А от Дедова стука птички за окном свалились на снег. Свиристели, кажется.
Заяц заплясал под елкой! Елки-то он знал, обожал! Заплясал, заплясал, ушами машет, лапы врозь — всех бы обнял! Дед-то хоть видит, как косой наплясывает? Если из мешка с подарками достанет лодочку с перышком, то это зайцев подарок, а чей же? Заяц закружил на цыпочках, как девочка, а потом затопал, как паренек.
А Морковь стояла поодаль, теребила зеленые косы, исподлобья смотрела, как бесится синеглазый Заяц. Робкие бросала взоры в скрипящую, атласную спину Дедову, хрустела фалангами пальцев, подносила ко рту, покусывала им побледневшие кулачки.
Заяц подпрыгнул, и вдруг разноцветные огни на елке потухли. Но тут же вспыхнули сплошь синие, такие сильные, что вся елка стала, как электростанция.
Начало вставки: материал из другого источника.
One subsystem of 1841868.3 (emmamglass/ProbioticsAndWomensHealth), a genome-scale metabolic model of Provencibacterium massiliense: 7 reactions and 5 genes.
The model file names no subsystems; reactions are grouped by the subsystem or pathway that their identifiers have in BiGG, VMH, KEGG or MetaCyc.

reaction | equation | compartment | EC | gene rule | PMID
Aminodeoxychorismate Synthase | Chorismate + L-Glutamine <-> ADC + L-Glutamate | cytosol | 2.6.1.85 | rha:RHA1_ro06665 | -
7,8-dihydrofolate synthetase | Dihydropteroate + ATP + L-Glutamate -> ADP + Phosphate + H+ + Dihydrofolate | cytosol | 6.3.2.12, 6.3.2.17 | eha:Ethha_1490 | -
Molybdenum Cofactor Biosynthesis Protein 1 | H2O + GTP -> 8-amino-2,12,12-trihydroxy-4,4a,5a,6,9,10,11,11a,12,12a-decahydro-[1,3,2]dioxaphosphinino[4',5':5,6]pyrano[3,2-g]pteridine 2-oxide + PPi + H+ | cytosol | 4.1.99.18 | tphg:FUT81_11845 or barc:AOA65_0772 | -
Gtp 8,9-Hydrolase | H2O + GTP -> Formamidopyrimidine nucleoside triphosphate + H+ | cytosol | 3.5.4.16 | capr:EQM14_06850 | -
Formamidopyrimidine Nucleoside Triphosphate Amidohydrolase | H2O + Formamidopyrimidine nucleoside triphosphate <-> 2,5-Diaminopyrimidine nucleoside triphosphate + Formate + H+ | cytosol | 3.5.4.16 | capr:EQM14_06850 | -
2,5-Diaminopyrimidine Nucleoside Triphosphate Mutase | 2,5-Diaminopyrimidine nucleoside triphosphate <-> 2,5-Diamino-6-(5'-triphosphoryl-3',4'-trihydroxy-2'-oxopentyl)- amino-4-oxopyrimidine | cytosol | 3.5.4.16 | capr:EQM14_06850 | -
2-Amino-4-Hydroxy-6-(Erythro-1,2,3-Trihydroxypropyl) Dihydropteridine Triphosphate Hydrolase | 2,5-Diamino-6-(5'-triphosphoryl-3',4'-trihydroxy-2'-oxopentyl)- amino-4-oxopyrimidine -> 7,8-Dihydroneopterin 3'-triphosphate + H2O | cytosol | 3.5.4.16 | capr:EQM14_06850 | -

Subsystem: Folate biosynthesis
One subsystem of AGORA2 Staphylococcus aureus M0364, a genome-scale metabolic model of Staphylococcus aureus M0364, version 2.01: 124 reactions and 11 genes.

- 2-methylpropionyl-ACP,isobutyryl-ACP + H+ + Malonyl-[acyl-carrier protein] -> 4-methyl-3-oxo-pentanoyl-ACP + acyl carrier protein + CO2 in the cytosol. 2-methylpropionyl-ACPmalonyl-[acyl-carrier-protein] C-acyltransferase (decarboxylating) (EC 2.3.1.41), encoded by SYU_RS08495 and SYU_RS08490.
- 4-methyl-3-oxo-pentanoyl-ACP + H+ + NADPH <-> 4-methyl-3-hydroxy-pentanoyl-ACP + NADP+ in the cytosol. 4-methyl-3-oxo-pentanoyl-ACPNADP+ oxidoreductase (EC 1.1.1.100), encoded by SYU_RS09715.
- 3-methylbutanoyl-ACP,isovaleryl-ACP + H+ + Malonyl-[acyl-carrier protein] -> 5-methyl-3-oxo-hexanoyl-ACP + acyl carrier protein + CO2 in the cytosol. 3-methylbutanoyl-ACPmalonyl-[acyl-carrier-protein] C-acyltransferase (decarboxylating) (EC 2.3.1.41), encoded by SYU_RS08495 and SYU_RS08490.
- 5-methyl-3-oxo-hexanoyl-ACP + H+ + NADPH <-> 5-methyl-3-hydroxy-hexanoyl-ACP + NADP+ in the cytosol. 5-methyl-3-oxo-hexanoyl-ACPNADP+ oxidoreductase (EC 1.1.1.100), encoded by SYU_RS09715.
- 5-methyl-3-hydroxy-hexanoyl-ACP -> 5-methyl-trans-hex-2-enoyl-ACP + H2O in the cytosol. 5-methyl-3-hydroxy-hexanoyl-ACP hydro-lyase (EC 4.2.1.59), no gene assigned.
- 5-methyl-trans-hex-2-enoyl-ACP + H+ + NADH -> 5-methyl-hexanoyl-ACP + NAD+ in the cytosol. 5-methyl-trans-hex-2-enoyl-ACPNAD+ oxidoreductase (A-specific) (EC 1.3.1.9), encoded by SYU_RS08625.
- 5-methyl-hexanoyl-ACP + H+ + Malonyl-[acyl-carrier protein] -> 7-methyl-3-oxo-octanoyl-ACP + acyl carrier protein + CO2 in the cytosol. 5-methyl-hexanoyl-ACPmalonyl-[acyl-carrier-protein] C-acyltransferase (decarboxylating) (EC 2.3.1.41), encoded by SYU_RS08495 and SYU_RS08490.
- 7-methyl-3-oxo-octanoyl-ACP + H+ + NADPH <-> 7-methyl-3-hydroxy-octanoyl-ACP + NADP+ in the cytosol. 7-methyl-3-oxo-octanoyl-ACPNADP+ oxidoreductase (EC 1.1.1.100), encoded by SYU_RS09715.
- 7-methyl-3-hydroxy-octanoyl-ACP -> 7-methyl-trans-oct-2-enoyl-ACP + H2O in the cytosol. 7-methyl-3-hydroxy-octanoyl-ACP hydro-lyase (EC 4.2.1.59), no gene assigned.
- 7-methyl-trans-oct-2-enoyl-ACP + H+ + NADH -> 7-methyl-octanoyl-ACP + NAD+ in the cytosol. 7-methyl-trans-oct-2-enoyl-ACPNAD+ oxidoreductase (A-specific) (EC 1.3.1.9), encoded by SYU_RS08625.
- 7-methyl-octanoyl-ACP + H+ + Malonyl-[acyl-carrier protein] -> 9-methyl-3-oxo-decanoyl-ACP + acyl carrier protein + CO2 in the cytosol. 7-methyl-octanoyl-ACPmalonyl-[acyl-carrier-protein] C-acyltransferase (decarboxylating) (EC 2.3.1.41), encoded by SYU_RS08490 and SYU_RS08495.
- 9-methyl-3-oxo-decanoyl-ACP + H+ + NADPH <-> 9-methyl-3-hydroxy-decanoyl-ACP + NADP+ in the cytosol. 9-methyl-3-oxo-decanoyl-ACPNADP+ oxidoreductase (EC 1.1.1.100), encoded by SYU_RS09715.
- 9-methyl-3-hydroxy-decanoyl-ACP -> 9-methyl-trans-dec-2-enoyl-ACP + H2O in the cytosol. 9-methyl-3-hydroxy-decanoyl-ACP hydro-lyase (EC 4.2.1.59), no gene assigned.
- 9-methyl-trans-dec-2-enoyl-ACP + H+ + NADH -> 9-methyl-decanoyl-ACP + NAD+ in the cytosol. 9-methyl-trans-dec-2-enoyl-ACPNAD+ oxidoreductase (A-specific) (EC 1.3.1.9), encoded by SYU_RS08625.
- 9-methyl-decanoyl-ACP + H+ + Malonyl-[acyl-carrier protein] -> 11-methyl-3-oxo-dodecanoyl-ACP + acyl carrier protein + CO2 in the cytosol. 9-methyl-decanoyl-ACPmalonyl-[acyl-carrier-protein] C-acyltransferase (decarboxylating) (EC 2.3.1.41), encoded by SYU_RS08495 and SYU_RS08490.
- 11-methyl-3-oxo-dodecanoyl-ACP + H+ + NADPH <-> 11-methyl-3-hydroxy-dodecanoyl-ACP + NADP+ in the cytosol. 11-methyl-3-oxo-dodecanoyl-ACPNADP+ oxidoreductase (EC 1.1.1.100), encoded by SYU_RS09715.
- 11-methyl-3-hydroxy-dodecanoyl-ACP -> 11-methyl-trans-dodec-2-enoyl-ACP + H2O in the cytosol. 11-methyl-3-hydroxy-dodecanoyl-ACP hydro-lyase (EC 4.2.1.59), no gene assigned.
- 11-methyl-trans-dodec-2-enoyl-ACP + H+ + NADH -> 11-methyl-dodecanoyl-ACP + NAD+ in the cytosol. 11-methyl-trans-dodec-2-enoyl-ACPNAD+ oxidoreductase (A-specific) (EC 1.3.1.9), encoded by SYU_RS08625.
- 11-methyl-dodecanoyl-ACP + H+ + Malonyl-[acyl-carrier protein] -> 13-methyl-3-oxo-tetra-decanoyl-ACP + acyl carrier protein + CO2 in the cytosol. 11-methyl-dodecanoyl-ACPmalonyl-[acyl-carrier-protein] C-acyltransferase (decarboxylating) (EC 2.3.1.41), encoded by SYU_RS08495 and SYU_RS08490.
- 13-methyl-3-oxo-tetra-decanoyl-ACP + H+ + NADPH <-> 13-methyl-3-hydroxy-tetra-decanoyl-ACP + NADP+ in the cytosol. 13-methyl-3-oxo-tetra-decanoyl-ACPNADP+ oxidoreductase (EC 1.1.1.100), encoded by SYU_RS09715.
- 13-methyl-3-hydroxy-tetra-decanoyl-ACP -> 13-methyl-trans-tetra-dec-2-enoyl-ACP + H2O in the cytosol. 13-methyl-3-hydroxy-tetra-decanoyl-ACP hydro-lyase (EC 4.2.1.59), no gene assigned.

Елку ночью строил педсовет — прибивал ветки к длинной жердине. Елка уперлась в потолок. Но и дети были высоки — девятый „А“ был на голову выше учителей всех. На елку повесили сахарные шары, которые так медленно кружились, что немедленно хотелось их покусать, чтобы брызнул белый налив. Ласточки повесили — огоньки всевозможные; нетронутая в лесу стоит елка, каждая ночь у нее темна, так пусть же всякая веточка с красивыми разветвлениями осветится огнями, была ты дерево, стала ты сахар и сладость и наша милая дверь в… Но электрик на рассвете (во рту сушняк) осторожно вылез — елка стояла в центре зала, в тишине, скоро вокруг нее грянет праздник. Икая, электрик имел свой взгляд на наряд, подобрался к елке и тайно, умело запустил бледные руки в глубину ее, обшарил всю и у основания ветвей навинтил синих одних огней. Оплел густо округлые ветви бархатные, смолистые, грустно покачивались пленницы, а он любил все синее, потому что связан был с электричеством. И вот, как только Заяц развел лапы — хочу всех обнять! — елка дрогнула и погасла. Но через мгновение (в которое все испытали легкий страх от потемневшей, замкнувшейся вдруг елки), вспыхнула вновь она! Это электрик вырубил основную гирлянду и включил свою синюю электрическую песню.
Заяц заплясал отчаянно. Заплясал, забил пятками в пол, ушами махал. Надеялся, заинтересовать морковь. Морковь стояла все там же, кривя выпуклый свой мокрый рот. Запылавшая синяя елка ее напугала смертельно, но из последних сил она сдержалась, не сбежала с праздника. Приплясывала, чтоб не обмочиться. Совала в рот кулак. Ей, подземной, все было внове здесь, и она не могла знать, что в сиянии елок не бывает ни ярости, ни оледенения, ни бешеных потоков рваных плотин, из которых и происходит электричество, которое свету своему и злее и прохладнее любого низвержения разнузданных рек. Морковка даже зайца так не боялась, как смертельно блистающей елки. „Как они все, наплясывают под раскаленными веками? — сумрачно она размышляла. — Не шарахнет их молния? Не опалит?“
Пока Заяц прыгал, согнув лапы колечком под мордочкой, собаки, рыча, подскочили, схватили за хвостик круглый, стали мотать бешено (в мозгу лопались кровяные пузырьки). Заяц взвизгнул, забил лапами, рванул. Морковь согнулась от смеха, пальцем тыкала: „Лена, у тебя хвост оторвали!“ Заяц стремглав полетел — в затылок дышала свора. Несся к атласной красной растетеле — лбом ударился в мягкое, стал копать, зарываться в скользкий атлас, клочья ваты летели, блестки сыпались, холодя. Зарылся, задохнулся в ватине глубоком, улегся клубочком в шубище Деда Мороза.
Собаки озадачились. Скуля, обегали Морозного Деда, шумно тыкались в валенки. Учуяли терпкий заячий запах, стали полы рвать Деду Морозу. Взбесились просто. Живодеры оттягивали собак. Собаки дрались меж собой и топили клыки в дедовых валенках. Дед Мороз их посохом колотил по башкам всех подряд. Заяц подпрыгивал на круглых коленках дедушки (совсем не холодных, не из снега они, не изо льда) и в щелочку, чуть раздвинув полы шубы, глядел на побоище морозными глазками. В шубе тепло воняло. Заяц палец сосал, ресницами помавал. Морковь визжала, била ножкой о ножку, собакам показывала на синий глаз в брюхе Деда Мороза.